Certain species of the resident bacteria are known to provide benefits to the host. These are the lactic acid producing bacteria (LAB), which include the Lactobacilli, Bifidobacteria, members of the Streptococci, and several other species. The amount and composition of substances reaching the large intestine can be readily modified by diet and, in terms of bacterial substrates, it is the fermentable substrate such as oligosaccharides, starches and non starch polysaccharides (NSP) which are most important. Prebiotics have been defined as “nondigestible food ingredients that selectively stimulate growth and (or) activity of potentially health-enhancing intestinal bacteria”. The nondigestible oligosaccharides are characterised by being resistant to hydrolysis by the enzymes secreted by vertebrates, but can be fermented by bacteria in the large intestine (Roberfroid, van Loo and Gibson, 1998). Oligofructose and inulin are the two most commonly researched and commercially available oligosaccharides.
Inulin and oligofructose
Some research has reported improved growth performance and feed efficiency (FCR) (Pierce et al., 2005) following inulin inclusion. Pierce et al. (2005b) found that the inclusion of inulin in piglet diets resulted in improved FCR and a numerical increase in daily gain in the first week post weaning. The improved FCR with inulin may be due to (i) improved gastrointestinal health, (ii) increased production of short-chain fatty acids from the fermentation of inulin and (iii) increased food intake.

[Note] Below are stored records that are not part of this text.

RNA biosynthesis > transcriptional regulation > transcription factor (E2F)
Olea europaea, MapMan bin assignment (PLAZA 5.0)

Identifier: 15.5.10
Parent terms: is a RNA biosynthesis > transcriptional regulation

Genes assigned to this bin (8):
Oeu009054.1, Oeu016331.1, Oeu018526.1, Oeu020153.1, Oeu037545.1, Oeu039620.1, Oeu051598.2, Oeu064180.2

Pierce et al. (2005b) compared the effects of inulin with two levels of lactose (175 and 295 g lactose/kg) on piglet performance and diet digestibility post weaning. Supplementing high lactose diets with inulin gave no benefit in terms of pig performance. However, at low lactose levels, the inclusion of inulin improved both piglet growth rate and intestinal health through a reduction in intestinal pH, increases in villous height, increased lactobacilli and increased short chained fatty acid concentrations.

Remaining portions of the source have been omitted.